(Extracted records)
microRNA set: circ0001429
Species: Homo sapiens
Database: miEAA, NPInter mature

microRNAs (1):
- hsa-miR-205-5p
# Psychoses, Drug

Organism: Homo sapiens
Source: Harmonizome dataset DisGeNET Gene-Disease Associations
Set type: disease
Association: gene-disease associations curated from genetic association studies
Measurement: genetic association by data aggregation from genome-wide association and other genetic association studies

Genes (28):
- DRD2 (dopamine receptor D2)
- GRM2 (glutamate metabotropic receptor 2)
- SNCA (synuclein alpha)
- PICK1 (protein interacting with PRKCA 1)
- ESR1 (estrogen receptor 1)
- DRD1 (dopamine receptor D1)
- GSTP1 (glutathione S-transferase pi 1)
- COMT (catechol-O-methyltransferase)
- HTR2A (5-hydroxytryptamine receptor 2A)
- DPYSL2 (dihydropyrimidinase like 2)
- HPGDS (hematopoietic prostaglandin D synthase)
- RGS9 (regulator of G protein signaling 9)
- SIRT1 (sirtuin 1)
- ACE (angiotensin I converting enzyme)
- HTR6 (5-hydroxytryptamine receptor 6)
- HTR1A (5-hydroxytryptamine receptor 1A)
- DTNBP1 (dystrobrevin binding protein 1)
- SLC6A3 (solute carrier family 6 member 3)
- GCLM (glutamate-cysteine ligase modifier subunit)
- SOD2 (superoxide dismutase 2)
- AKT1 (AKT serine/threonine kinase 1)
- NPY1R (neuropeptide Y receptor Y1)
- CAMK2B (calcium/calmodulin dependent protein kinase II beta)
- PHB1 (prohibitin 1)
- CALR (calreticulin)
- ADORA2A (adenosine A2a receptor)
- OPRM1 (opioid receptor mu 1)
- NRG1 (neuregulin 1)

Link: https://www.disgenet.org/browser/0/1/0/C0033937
...
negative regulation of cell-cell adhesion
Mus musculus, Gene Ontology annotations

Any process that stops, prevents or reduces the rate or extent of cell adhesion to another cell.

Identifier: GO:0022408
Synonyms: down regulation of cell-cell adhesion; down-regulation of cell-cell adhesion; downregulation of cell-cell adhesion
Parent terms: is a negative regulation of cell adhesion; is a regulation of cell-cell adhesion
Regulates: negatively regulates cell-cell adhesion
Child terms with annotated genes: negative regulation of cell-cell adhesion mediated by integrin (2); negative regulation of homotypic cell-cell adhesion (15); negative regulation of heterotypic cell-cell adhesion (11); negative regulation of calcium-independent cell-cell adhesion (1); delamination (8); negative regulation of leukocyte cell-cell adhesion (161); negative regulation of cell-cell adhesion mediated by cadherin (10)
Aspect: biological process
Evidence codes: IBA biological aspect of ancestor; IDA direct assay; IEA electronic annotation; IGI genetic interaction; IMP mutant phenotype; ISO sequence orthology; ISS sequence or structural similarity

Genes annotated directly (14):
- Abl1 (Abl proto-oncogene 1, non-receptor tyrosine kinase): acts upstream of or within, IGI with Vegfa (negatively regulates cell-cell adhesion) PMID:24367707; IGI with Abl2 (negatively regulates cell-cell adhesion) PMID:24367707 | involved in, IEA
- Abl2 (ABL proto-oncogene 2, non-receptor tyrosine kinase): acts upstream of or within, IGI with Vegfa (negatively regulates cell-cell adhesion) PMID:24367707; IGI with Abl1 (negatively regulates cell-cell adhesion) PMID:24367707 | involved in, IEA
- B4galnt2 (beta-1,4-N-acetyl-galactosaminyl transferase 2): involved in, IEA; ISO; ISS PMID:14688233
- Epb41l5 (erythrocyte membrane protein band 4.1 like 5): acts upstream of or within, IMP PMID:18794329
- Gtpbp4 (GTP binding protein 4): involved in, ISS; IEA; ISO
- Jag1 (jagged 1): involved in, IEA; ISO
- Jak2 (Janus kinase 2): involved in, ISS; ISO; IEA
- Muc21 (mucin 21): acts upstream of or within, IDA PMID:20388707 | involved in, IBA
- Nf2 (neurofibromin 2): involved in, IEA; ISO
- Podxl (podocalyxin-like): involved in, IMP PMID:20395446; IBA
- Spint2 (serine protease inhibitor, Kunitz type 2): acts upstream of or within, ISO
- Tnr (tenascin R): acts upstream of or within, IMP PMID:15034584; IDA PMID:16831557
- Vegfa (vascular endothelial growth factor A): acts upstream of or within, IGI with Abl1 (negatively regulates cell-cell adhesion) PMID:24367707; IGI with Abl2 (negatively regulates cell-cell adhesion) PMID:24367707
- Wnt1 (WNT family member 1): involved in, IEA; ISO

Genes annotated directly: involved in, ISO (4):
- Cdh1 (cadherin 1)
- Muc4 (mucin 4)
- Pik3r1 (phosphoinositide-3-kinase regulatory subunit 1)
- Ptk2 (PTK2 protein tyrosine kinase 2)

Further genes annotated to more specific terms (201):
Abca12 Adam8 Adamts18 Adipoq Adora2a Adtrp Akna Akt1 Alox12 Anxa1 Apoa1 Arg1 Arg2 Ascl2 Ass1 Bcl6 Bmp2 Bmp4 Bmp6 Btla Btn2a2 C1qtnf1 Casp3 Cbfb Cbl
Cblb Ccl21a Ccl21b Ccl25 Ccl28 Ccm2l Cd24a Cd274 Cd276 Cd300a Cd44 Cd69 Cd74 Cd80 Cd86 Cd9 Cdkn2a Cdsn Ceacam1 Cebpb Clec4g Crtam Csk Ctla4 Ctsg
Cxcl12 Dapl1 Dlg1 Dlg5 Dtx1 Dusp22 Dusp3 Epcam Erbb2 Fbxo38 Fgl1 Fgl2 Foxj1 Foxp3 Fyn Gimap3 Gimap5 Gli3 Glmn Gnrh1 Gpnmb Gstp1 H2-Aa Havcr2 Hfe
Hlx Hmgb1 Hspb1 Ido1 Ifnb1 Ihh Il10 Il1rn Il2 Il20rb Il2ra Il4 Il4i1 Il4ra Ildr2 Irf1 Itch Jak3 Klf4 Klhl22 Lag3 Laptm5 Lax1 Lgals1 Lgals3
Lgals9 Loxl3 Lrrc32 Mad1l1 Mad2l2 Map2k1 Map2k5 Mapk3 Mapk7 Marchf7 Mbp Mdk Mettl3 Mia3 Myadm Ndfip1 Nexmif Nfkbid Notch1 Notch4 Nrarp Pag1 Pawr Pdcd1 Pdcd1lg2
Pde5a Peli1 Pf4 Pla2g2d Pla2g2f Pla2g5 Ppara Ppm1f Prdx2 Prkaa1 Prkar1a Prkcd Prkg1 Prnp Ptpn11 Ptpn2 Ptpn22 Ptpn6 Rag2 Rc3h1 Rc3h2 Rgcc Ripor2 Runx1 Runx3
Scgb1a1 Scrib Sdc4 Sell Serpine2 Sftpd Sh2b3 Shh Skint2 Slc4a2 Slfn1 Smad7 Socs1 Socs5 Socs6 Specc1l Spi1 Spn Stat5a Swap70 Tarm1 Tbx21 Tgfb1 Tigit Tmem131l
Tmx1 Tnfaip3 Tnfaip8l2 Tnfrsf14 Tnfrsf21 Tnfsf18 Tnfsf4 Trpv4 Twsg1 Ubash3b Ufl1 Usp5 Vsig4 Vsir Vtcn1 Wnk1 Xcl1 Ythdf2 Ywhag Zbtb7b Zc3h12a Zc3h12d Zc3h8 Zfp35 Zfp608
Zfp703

> _What the exercise asks_: Copy word for word the stretch of entries above from the line that has "microRNA set: circ0001429" through the line that has "- PICK1 (protein interacting with PRKCA 1)", both ends included, and nothing outside it.

> _Result of this exercise_:
microRNA set: circ0001429
Species: Homo sapiens
Database: miEAA, NPInter mature

microRNAs (1):
- hsa-miR-205-5p
# Psychoses, Drug

Organism: Homo sapiens
Source: Harmonizome dataset DisGeNET Gene-Disease Associations
Set type: disease
Association: gene-disease associations curated from genetic association studies
Measurement: genetic association by data aggregation from genome-wide association and other genetic association studies

Genes (28):
- DRD2 (dopamine receptor D2)
- GRM2 (glutamate metabotropic receptor 2)
- SNCA (synuclein alpha)
- PICK1 (protein interacting with PRKCA 1)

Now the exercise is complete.